Data excerpts
[Start of Attachment]

MapMan bin: DNA damage response > mismatch repair (MMR) > MLH1-PMS1 heterodimer > component PMS1
Species: Amborella trichopoda
Database: MapMan bin assignment (PLAZA 5.0)
Identifier: 14.7.2.2
Parent terms: is a DNA damage response > mismatch repair (MMR) > MLH1-PMS1 heterodimer

Genes assigned to this bin (1):
- ATR0796G058
# Solute transport > carrier-mediated transport > DMT superfamily > nucleobase cation transporter (UPS)

Organism: Erigeron canadensis
Source: MapMan bin assignment (PLAZA 5.0)

Genes assigned to this bin (3):
- ECA233G5287
- ECA233G3689
- ECA233G0115

Identifier: 24.2.1.2
Parent terms: is a Solute transport > carrier-mediated transport > DMT superfamily
Valine, leucine and isoleucine degradation - Synechococcus sp. CB0101
KEGG pathway sync00280
Organism: Synechococcus sp. CB0101 (Prokaryotes > Bacteria > Cyanobacteriota > Synechococcus)
Class: Metabolism > Amino acid metabolism

[Reactions]
L-Leucine <=> 4-Methyl-2-oxopentanoate. L-Leucine + 2-Oxoglutarate <=> 4-Methyl-2-oxopentanoate + L-Glutamate (R01090, EC 2.6.1.42). Catalysed by branched-chain amino acid aminotransferase: CB0101_02795.
Enzyme N6-(dihydrolipoyl)lysine => Enzyme N6-(lipoyl)lysine. Enzyme N6-(dihydrolipoyl)lysine + NAD+ <=> Enzyme N6-(lipoyl)lysine + NADH + H+ (R07618, EC 1.8.1.4). Catalysed by dihydrolipoyl dehydrogenase: lpdA (CB0101_13590).
(S)-3-Hydroxyisobutyrate <=> (S)-Methylmalonate semialdehyde. (S)-3-Hydroxyisobutyrate + NAD+ <=> (S)-Methylmalonate semialdehyde + NADH + H+ (R05066, EC 1.1.1.31). Catalysed by 3-hydroxyisobutyrate dehydrogenase: CB0101_06645.
(S)-Methylmalonate semialdehyde => Methylmalonate. (S)-Methylmalonate semialdehyde + NAD+ + H2O <=> Methylmalonate + NADH + H+ (R03869, EC 1.2.1.3). Catalysed by aldehyde dehydrogenase (NAD+): CB0101_11195.
L-Valine <=> 3-Methyl-2-oxobutanoic acid. L-Valine + 2-Oxoglutarate <=> 3-Methyl-2-oxobutanoic acid + L-Glutamate (R01214, EC 2.6.1.42). Catalysed by branched-chain amino acid aminotransferase: CB0101_02795.
L-Isoleucine <=> (S)-3-Methyl-2-oxopentanoic acid. L-Isoleucine + 2-Oxoglutarate <=> (S)-3-Methyl-2-oxopentanoic acid + L-Glutamate (R02199, EC 2.6.1.42). Catalysed by branched-chain amino acid aminotransferase: CB0101_02795.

[End of Attachment]

__Goal of the exercise__:
Give back the entries above exactly as they are, from their first line through the line that contains "Parent terms: is a Solute", both included, with nothing else.

__Completed task__:
MapMan bin: DNA damage response > mismatch repair (MMR) > MLH1-PMS1 heterodimer > component PMS1
Species: Amborella trichopoda
Database: MapMan bin assignment (PLAZA 5.0)
Identifier: 14.7.2.2
Parent terms: is a DNA damage response > mismatch repair (MMR) > MLH1-PMS1 heterodimer

Genes assigned to this bin (1):
- ATR0796G058
# Solute transport > carrier-mediated transport > DMT superfamily > nucleobase cation transporter (UPS)

Organism: Erigeron canadensis
Source: MapMan bin assignment (PLAZA 5.0)

Genes assigned to this bin (3):
- ECA233G5287
- ECA233G3689
- ECA233G0115

Identifier: 24.2.1.2
Parent terms: is a Solute transport > carrier-mediated transport > DMT superfamily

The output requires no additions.